B.2 Development 1D model

For the downstream parts of the rivers Rhine and Meuse a 1D model was already developed. This model is called “Noordelijk Delta Bekken model” and includes the water bodies near Dordrecht. The model was used for the 1D simulations. The boundary conditions were adjusted to correspond with the reference scenario’s (design discharge conditions).

B.2.1 Boundary conditions

Through statistical analysis, combinations of boundary conditions were determined which all result in the design water level (See paragraph A.2.2). The design water level for Dordrecht is NAP +3.01m. For Stadswerven it is expected that no flooding will occur for this water level. Therefore 1D simulations were done with a water level of NAP +3.10m, which has a return period of 4000 years.

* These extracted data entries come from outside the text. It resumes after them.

Organism: Drosophila melanogaster
Source: Gene Ontology annotations
Aspect: cellular component
Evidence codes: IBA biological aspect of ancestor; IDA direct assay; IMP mutant phenotype

Genes annotated directly (7):
- bark (bark beetle): located in, IDA PMID:25982676; IDA PMID:32857972
- CG10339 (uncharacterized protein): is active in, IBA
- dlg1 (discs large 1): located in, IDA PMID:17032735
- Gli (Gliotactin): is active in, IBA | located in, IDA PMID:17032735; IDA PMID:25982676; IDA PMID:32857972; IMP PMID:33064024
- M6 (M6): located in, IDA PMID:32857972
- mud (mushroom body defect): located in, IDA PMID:26886796
- Sym (Symplekin): located in, IDA PMID:25493544

GO term: tricellular tight junction
An specialized occluding junction where three epithelial cells meet. It is composed of a branching network of sealing strands that run perpendicularly to the bicellular tight junction at the point of contact between three epithelial cells in an epithelial sheet.
Identifier: GO:0061689
Parent terms: is a tight junction
Transcription factor: ZNF93 (zinc finger protein 93)
Species: Homo sapiens
Database: ChEA3 tissue library, fibroblast
Content: genes co-expressed with the factor in samples of this tissue

Co-expressed genes (300):
ESRP1 NR6A1 LIN28B TET1 STRBP CHD7 WNK3 USP44 DGKK NANOG TRIM71 CECR2 L1TD1 GABRB3 RP11-255H23.2 TRIM24 INPP5F GRID2 ADD2 POU2F1 ADCY2 RP11-520B13.8 VWDE AIF1 HLA-DPB2
NKAIN1 IGF2BP1 ACVR2B PROM1 CRIPTO FAM169A SALL4 RP11-78F17.3 TTC9 JARID2 RP5-1155K23.4 TDRP NASP LIN28A KDM6A PCDH11X ZFP42 CRIP3 CXADR SEPHS1 ADGRV1 P2RY1 AIF1L ZNF525 OR13K1P
SINHCAF CCND2 NLN PAICS TUNAR GABRQ FHIP1A JMJD1C LEMD1 PROKR1 MAL2 PAK1 HMGB3 ZNF732 ZNF462 SEMA6A PREX2 CBX5 FHDC1 SMARCC1 CCDC88C KLKB1 LCK FGFR2 PIM2
SALL2 PRKX N4BP2 MYO5C F11R BNIP3P22 TICRR KLHL23 FNBP1L TC2N SLC7A3 ENTREP1 RASL11B HTR7 ZNF850 GABRP PHF21B JADE1 CALN1 GCNT2 KDF1 RP11-313J2.1 VN1R51P POLR3G HLA-DPA3
SYT6 ALMS1 SYT2 PHC1 IQGAP2 BUB1B CAMKV MDN1 LRRN1 VRTN JPH1 GRK3 FAR2P2 CCDC141 SMIM24 PLCH1 HSPD1 ZNF43 PRKCQ CHST4 BEND4 SORL1 PHLPP1 VASH2 MTCO3P35
RESF1 ZNF121 RP11-138C24.2 COBL RP5-862P8.2 PLA2G3 TESMIN B3GALT5 CGNL1 TERF1 WFDC6 NDUFB8P1 HOOK1 SNRPN CD24 PLEKHH1 NPM1 GINS1 ARID3B FGFBP3 RP11-420K14.3 H1-6 MYCN ZNF678 DDX18
RAB25 CALB1 RP11-15H20.8 GRHL2 CKMT1A PTPRZ1 PLEKHG4B TMEM125 FABP6 GPR19 FZD3 EPCAM AASS SUMO2P2 PDE7A ZNF695 ZNF107 CUX2 HSP90AB1 G3BP1 TOX3 PROK2 RYR2 AC018641.7 TUBB2B
SET AC109631.1 C13orf42 WDHD1 GRPR DUSP16 HELLS PHC1P1 RBM47 EPB41L4B SRSF7 MROH3P PRSS45P BEND3 IL17RD RBPMS2 LRP8 AK4 ANAPC1 DCP2 ZNF730 RCC2 TBX22 CORO2A XRCC5
IGSF21 KDM1A RP11-168P6.2 STK26 ACACA DEPDC1B SCG3 OR5AW1P GLDC IGF2BP3 DENND1C TMEM97 ANKRD18CP CCNB1IP1 ARFGEF3 GPR139 PRDM14 AC010975.2 HCN4 KIF21B PHB1P2 OR13H1 ZBTB39 NLGN4X SYNE2
HMGCR PSIP1 BNIP3P9 DPPA2 LRBA USP9X TEX15 FUBP1 KB-1907C4.2 EPHX3 AP000563.2 BNIP3P17 KLHL4 BPTF PPP1R16B RAB11FIP4 DNA2 MTF2 UNC13A CACNA1B RP3-425C14.7 ABCF2P2 NLRP2 EIF4EBP2 HSD11B2
BNIP3P39 CTD-2561J22.2 LRRC8B MAP7 ORC1 ZNF724 ZIK1 IGDCC3 ANOS1 VANGL2 NSUN7 ZDHHC22 ZNF738 NELL2 GLS2 RFX7 MED12L NUP155 ZNF92 BLM GRIP1 UGT3A2 NUDT10 GABRA5 PAIP2B
PPAT SOX13 HSPD1P21 CBX2 RP11-255A11.4 ATF7IP RIMS3 CTC-260E6.7 DTL ARHGAP19 PUS7 N4BP3 CYYR1 AFDN SELENOV MAPK4 SACK1F ZNF649 RP11-185O21.1 MAP3K9 AP1M2 FKBP1AP2 RP11-547M24.1 MTATP6P22 CKMT1B
Organism: Sus scrofa
Source: Gene Ontology annotations
Aspect: biological process
Evidence codes: IEA electronic annotation

Genes annotated directly (1):
- TMEM98 (transmembrane protein 98): involved in, IEA

GO term: negative regulation of myelination
Any process that stops, prevents, or reduces the frequency, rate or extent of the formation of a myelin sheath around nerve axons.
Identifier: GO:0031642
Synonyms: down regulation of myelination; down-regulation of myelination; downregulation of myelination
Parent terms: is a regulation of myelination; is a negative regulation of nervous system process; is a negative regulation of cellular process
Regulates: negatively regulates myelination
Phf2 (PHD finger protein 2)
Mus musculus, ChIP-Atlas target genes

Method: ChIP-seq peaks within 1 kb of the transcription start site, averaged over public experiments; at most 1,000 genes are listed

Genes ranked by mean peak score (1000):
Srsf7 Fasn Calm1 Serpine2 Asmt Actb Insig1 Etv5 H3f3b Ubc Ddit4 Arid5a Eef1a1 Egr1 Ier5 Oasl1 Dusp1 Tsc22d1 Prdx1 Lfng Fam53c Znfx1 Jpt1 Taf4 Pcif1
Ss18 Peli1 Usp53 Rps20 Actg1 Fus Atf4 Aplp2 Taf12 Hsp90ab1 Spg11 Phlda1 Mest Hnrnpab Dynll2 Adpgk H3c13 H2bc18 Hjurp A730008H23Rik Raly Plk2 Taf1d Bkgd B2m
Slc9a1 Id3 Fgfr1 Fos Rpl3 Ptma Ipo7 Chrac1 Snx18 Dnaja1 Rgs2 Map2k1 H2bc6 H1f4 Btg2 Zbtb37 Rps27rt Rab13 Ssbp1 Vim Rps6 Tnpo1 Zfp36l1 Tm2d1 Rps19
Glul Dars1 Ccser2 Tuba1b Sack1d Tmcc3 Rplp0 Arl4a Ier5l Vcl Haus1 Atp5f1a Rpl10 H2ax Cabyr Fmnl2 H3c6 Fam181b Calr Mfhas1 Tmco1 Ephb3 H4c11 Vps52 Rps18
Hpcal1 Selenof Hs2st1 Tmem245 Selenot Mat2a Tuba1a Tiparp Dnajc19 Btaf1 Rps5 Pkd1 H3f3a Prag1 Arl6ip1 Ube2s Tubb6 Spry4 Ccdc85b Zfp869 Parva Oxsm Ngly1 Odc1 Ywhaq
Mn1 2410002F23Rik Sft2d3 Obi1 Ncoa3 Exosc6 Dgkd Ckb Chmp5 Bag1 Sptan1 Ints6 Utp14b Cdc42se2 Acsl3 Tmem131l Rpl21 H1f5 Tubb4b Rps12 Rpl12 Lrsam1 Tjp2 Sgpp1 Cd81
Cbx4 Uxs1 Tpst1 Swap70 Nck2 Flywch1 Apbb2 Sp3 Slc22a23 Hmcn1 Atp1a1 Mphosph9 Mcat Magi1 Esyt2 Dennd1a Mtrfr Tomt Prdm10 Mast2 Lamtor1 H2bc21 H2ac21 H2ac20 Gtf2b
Crlf3 Ksr1 Ppp1r2 Urgcp Tango6 Pnn Slc72a1 Uspl1 Skp1 Sh3rf1 Ldha Epm2a Dynll1 Notch2 Mmp15 Abl2 Kmt5b Enc1 Bcar3 Vezt Srsf2 Slc39a10 Rrn3 Mfsd11 Fgd6
Add3 Kctd3 Asap1 Stard7 H1f3 Camsap2 Slc25a3 Mylip Lrrfip1 Hnrnph1 Fth1 Zfp568 Ubr3 Rps24 Chrm3 Pwwp2a Ndufv2 Mt1 Tab2 Mad2l1bp Ldlrad3 Jak1 Acly Thsd7a Tfrc
Slc4a7 Tmem158 Taf13 Ppp2r5d Relt Eef2 Ddx5 Cep95 Ccnd1 Tbl1xr1 H3c3 Eya1 Adamts1 Spc25 Rgl1 Mppe1 Chka Sox9 Rassf3 Ppp3cc Ermp1 Rps8 Nabp1 Ddah1 Tnfrsf12a
Klf7 Fyn Dgcr8 Btg1 Atad2b Anapc1 Trp53i11 Myc Tbc1d8 Ifrd1 Grcc10 Rcn2 Rab5if Fscn1 Cdh4 Rps9 Cnr1 Atg4d Amotl2 Tcf12 Gbx2 Fzd3 Colgalt2 Rpn2 Opn3
Mroh8 G3bp1 Dgat2 Slc30a4 Rpl10a Kitl Ing1 Igsf11 Aldoa Taf6 Slbp Hif1a Cnpy4 Cfl1 Vcpkmt H3c15 H3c14 H2ac19 H2ac18 Zbtb16 Yy1 Tubb2a Styxl1 Seh1l Nsmce3
Mdh2 Hmgcr Farp1 Vps36 Pik3r3 Olig1 Nasp Lpcat4 Csrnp2 Nucleolin Hsp90aa1 Hipk2 Gorasp2 Errfi1 Dmxl1 Rnf187 Polr2a Ndufc2 Kdm5a Lifr Eef2k Pmf1 Pdxp Dpp8 Ddi2
Arl4c Tubb2b Ostc Kiz Calm2 Zfp523 Ube2j1 Phlda3 Chn2 Cemip2 Tigd5 Taf4b Rpl15 Nkiras1 Mettl16 Fnbp1 Eef1d Dnajc1 Zfand5 Stk17b Tamalin Zc3h10 Tusc3 Rpl41 Ptar1
Pithd1 Nin Lbh Coq9 Ciapin1 Arl2bp Znrf1 Plpp1 Nubp1 Gadd45a Uqcc6 Taco1 Rhob Pik3r1 Pank2 Nkain1 Fech Xrcc2 Tanc1 Rab6a Pdlim5 H4c4 Arf6 Raph1 Pofut2
Osgin2 Kbtbd8 Igfbp3 Hspa8 D5Ertd579e Ufl1 Mtcl2 Prkar2b Ipp H1f2 Dhx30 Tmem131 Srsf6 Rps13 Notch1 Rab11fip2 Ndufb8 Fryl Edem1 Zcchc4 Ptpn9 Ddx3x Rack1 Pdss2 Neto2
Nes Il6st Eml1 Cnih1 Ahctf1 Rps2 Rpl27a Rad54l2 Pld1 Ptprj Myo6 Ldlr Hmgxb3 Gemin4 Fjx1 Dyrk1a Dbil5 Snn Slc3a2 Pgam5 Ccnd2 Abtb2 Pfkfb3 Lap3 Gars1
Rpl32 Prmt7 Ppp1r3c Iftap Fam227b Dtwd1 Zfp963 Secisbp2l Ppp2ca Lztr1 Lrrc8c Fastk Crk Tpm1 Son Rpl11 Ror1 Pmpca Maged1 Gart Entr1 Dip2b Adam19 Tmem87b Itga6
Gcsh Ccdc34 2510009E07Rik Zfp213 Tob2 Tnrc6a Tmf1 Srp19 Rgma Mrps35 Hnrnpa2b1 H3c7 Fads2 Ciz1 Cbx3 Agap1 Zwilch Vav3 Uros Sox13 Rpl4 Ptpra Nfkbia Metrn Klf3
Itgav Bcl2 Bccip Yeats4 Mtf2 Cox10 Aatf Zfp809 Ugp2 Snx5 Rps3 Ptpa Ppp1r10 Pfn1 Ndfip1 Mrps18b Mgme1 Gfpt1 Crat Wdr36 Slc25a4 Slc25a25 Rsbn1l Rnf8 Psmd3
Prex1 Phlpp1 Naif1 Morc3 Iqch Fbxl7 Elk4 Dhx9 Cd164 Ankrd17 Aagab Zcchc7 Puf60 Pdia3 Fzd5 Dym Clic4 Catsper2 Cab39 Atad2 Tmem183a Sorbs1 Rpl27 Rgs7bp Ncam1
Maml1 Gsr Fut8 Scand1 Rhbdd1 Mast4 Edem3 Cnbd2 Cdk17 Arhgap26 Zxdc Zbtb18 Sucla2 Rpl22l1 Pak2 Ndufs3 Kctd20 Kbtbd4 Gtf2a2 Gnpat Fam43a Drg1 Bcl2l1 Fsaf1 Txndc11
Srek1 P4hb Mcur1 Gnai2 Cobll1 Chchd2 Cd24a Atp1b1 1810009A15Rik Vash1 Rps26 Rnf34 Rev1 Ppp1r12a Hnrnpc Dock1 Bcl2l13 Abhd10 Xpo6 Tbc1d5 Slc1a3 Mtres1 Mmd Dab2ip Arl8b
Trim39 Sox4 Slc2a1 Slc25a33 Rps27l Ptpro Mob4 Mknk2 Lrrc8d Klhl21 Dusp5 Ccnyl1 Baiap2 Ahcyl1 Adgrg6 Tmppe Tmem209 Tmed8 Susd6 Stk38l Ssmem1 Spart Samd15 Rpl7 Rpl23
Phactr4 Nectin3 Mrpl12 Jmjd7 H3c2 Brd3 Slc26a6 Phf20l1 Kmt2e Etaa1 Cdk5rap1 Ccnf Acot1 Zmat3 Zfp873 Zfp365 Sorbs2 Slc25a46 Slc16a1 Rbm33 Rabl6 Pus7 Prpsap1 Phax Mafb
Lrrc58 Litaf Klhdc2 Kirrel3 Hells Fam110a Dennd6a Cttnbp2 Cplx2 Cep78 Arhgap10 Aldh7a1 Akap13 Abhd16a Zc3h13 Yod1 Ttc14 Rplp2 Ptbp1 Klhl20 Jun Hexim2 Eif2b3 Cyc1 Cap1
Adprh Zscan26 Zfp619 Trim24 Serinc5 Orai1 Mtus1 Lsm14a Htra2 Cdc42ep1 Ano6 Tmeff2 Kcnq5 Eml4 Usp47 Rev3l Ndufa6 Mrps2 Mb21d2 Map4k5 Map4k4 Ints12 Gstcd F2r Dtd2
Dnaaf2 Cables1 Atp5mf Atp13a1 Atl1 Zdhhc3 Tmod3 Tmem165 Timp3 Slc30a5 Sgk1 Rgcc Naa16 Mcl1 Exosc7 Cct8 Antxr2 Ankrd10 Tubb5 Tmsb4x Smad1 Ppp6c Osbpl11 Nae1 Mettl21a
Lmtk2 H4c1 H3c1 Golga1 Galnt7 Casp2 Ca7 Ascl1 Abraxas1 Ulk2 Top1 Snd1 Sf3b1 Mlh1 Lyrm2 Lsamp Klf6 Ints11 Ier2 Gtf2a1 Fbxl5 Epm2aip1 Dync1h1 Dennd4c Ctsl
Cptp B3galt1 Ube3b Ube2a Rfxap Rbm39 Pepd Lig3 Kctd10 Pabir1 Cotl1 Asph Ankrd13c Ythdc1 Wdr5 Tnfrsf21 Stim2 Sphk2 Rpl18 Ppm1l Plekha1 Plcb1 Nprl3 Galnt2 Egfr
Dock10 Ca2 Calu Akirin1 Actn4 Srp9 Specc1 Rpl7l1 Psmd7 Polg Plekhf2 Pard3 Ncald Mindy2 Mapk14 Hspa5 Ddit3 Cblb B230219D22Rik Atrnl1 Ywhaz Myo1b Eed Ddhd2 Atmin
Abcb1b Ttc3 Rpl14 Psmd11 Pigp Mtch2 Cul1 Coa8 Cat Bag5 Abcd3 Zfp706 Zfp217 Ywhag Wdr3 Usp24 Tspan3 Tsnax Rpl37 Rpl36al Rpl22 Rnd3 Rab33b Ppp2r1b Nr4a2
Mgat2 Ints13 Hmgcs1 Fgfr1op2 Etfrf1 Epc1 Dnai7 Asnsd1 Asdurf Apba2 Vopp1 Upf1 Tmem9b Sgf29 Scn8a Ptpn11 Plaa Pitrm1 Pih1d1 Nudc Nt5dc2 Mtmr10 Mapk6 Fzd9 Fzd1
Elmo1 Colgalt1 Ccdc88a Aldh16a1 Usp36 Tmem123 Tarbp1 Snx9 Rpl26 Rpl13a Rhbdd2 Psmd5 Otud4 Mrfap1 Manbal Lyplal1 Lypla1 Ippk Chic2 Cdr2l Cd47 Azin1 Atf3 Abi1 Zcchc9
Zc3hav1l Tdp2 Spats2l Rpl23a Mier1 Lgals1 Kctd18 Kctd12 Ints10 Ilkap Fndc3b Fmn2 Flvcr1 Exo1 Eef1ece2 Eef1akmt4 Dcakd Commd3 Cep85l Cdk12 Bicd1 Alg3 Aggf1 Acot13 9430015G10Rik
Tmem94 Tgfb2 Tafa5 Spg7 Slc20a1 Rps14 Rpl17 Rhot1 Plekhh2 Med10 Lin9 Ipmk Grsf1 Gadd45gip1 Fam171b Zdhhc20 Ror2 Rnf149 Rbl1 Plxna2 Pcdh9 Nptn N4bp1 Map3k3 Kansl3
Gclc Ets2 Efnb2 Cyth2 Cnot11 Bsg Usp6nl Tmem64 Spata17 Smc4 Rhoj Mrpl52 Micu1 Lipt2 Ift80 Gpatch2 Gab1 Fkbp4 Fan1 Cop1 Ccnt1 Zmiz1 Ubl3 Ube4b Rsrc2
Phtf1 Pdlim7 Osbpl6 Mrps30 Lrrc7 Kntc1 Galnt10 Cutc Cox15 Zfp654 Zcchc10 Tex261 Spcs1 Sod1 Rpl37a Nsf Mcc Qtman Glt8d1 Eif4a1 Dnajb1 D3Ertd751e Csf1 Clk1 Cggbp1
Atp5f1b Usp34 Taok1 Senp2 Pou3f1 Plpp3 Lgr4 H4c17 H2bc24 H2bc23 H2ac24 H2ac23 Fnbp1l Caprin1 Boc Bicd2 Adamts5 Uhrf2 Tollip Tmem132a Serpinh1 Rpl9 Ptpn12 Pip5k1c Mex3b
Map3k7 Lrig1 Lias Gemin6 Fip1l1 Dnajc25 Ddx50 Cited2 Zkscan8 Rtn3 Rcn1 Ptpdc1 Mrpl17 Limch1 Junb Itm2b Gm27021 Gemin5 Fut9 Focad Emc8 Ddost Dact1 Cox4i1 Arf1
- UQCRB (ubiquinol-cytochrome c reductase binding protein): mitochondrial complex III deficiency nuclear type 3 (OMIM:615158, 1/1)
- MRPS28 (mitochondrial ribosomal protein S28): combined oxidative phosphorylation deficiency 47 (OMIM:618958, 1/1)
- UQCC2 (ubiquinol-cytochrome c reductase complex assembly factor 2): mitochondrial complex III deficiency nuclear type 7 (OMIM:615824)
- HMGCS2 (3-hydroxy-3-methylglutaryl-CoA synthase 2): 3-hydroxy-3-methylglutaryl-CoA synthase deficiency (OMIM:605911, 20/22)
- RBCK1 (RANBP2-type and C3HC4-type zinc finger containing 1): polyglucosan body myopathy 1 with or without immunodeficiency (OMIM:615895, 1/3)

Genes in whose patients this phenotype was looked for and not seen (1):
- GRHPR (glyoxylate and hydroxypyruvate reductase): primary hyperoxaluria type 2 (OMIM:260000, 0/1)

Further genes annotated to more specific terms (43):
ATP6V1B1, BTD, CAD, CLCNKB, CLDN16, COA8, COX15, CPT1A, CYC1, EPG5, FASTKD2, FLNA, GATA3, HNF1B, IARS2, INVS, JAG1, KLHL3, MCCC1, MMUT, MT-ATP8, MT-TL1, MT-TN, MT-TS1, NDUFAF6,
NEUROG3, NFU1, NOTCH2, OCRL, PC, PHKA2, PHKB, PHKG2, PIGA, POLRMT, RMND1, RRM2B, SLC12A3, SLC34A1, SLC7A7, SURF1, TACO1, WNK4

Identifier: HP:0001942
Parent terms: is a Acidosis
Child terms with annotated genes: Renal tubular acidosis (58); Chronic metabolic acidosis (1); Episodic metabolic acidosis (5); Hyperchloremic metabolic acidosis (13); Mixed respiratory and metabolic acidosis (1); Hyperkalemic metabolic acidosis (1); Metabolic ketoacidosis (4)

To gain a better insight into the flooding behaviour of the area under more extreme conditions, flooding simulations were also carried out for a water level of NAP +3.4m. This is the predicted design water level in the year 2100. By simulating this situation, the Stadswerven area is evaluated for the future design water level taking rising water levels due to climate change into account. There are no statistical results available for such an extreme situation and therefore no set of boundary conditions. The boundary conditions for the extreme situation have therefore been obtained by upgrading the boundary conditions for a water level of NAP +3.1m (return period of 4000 years). This is further described in paragraph B.3.2.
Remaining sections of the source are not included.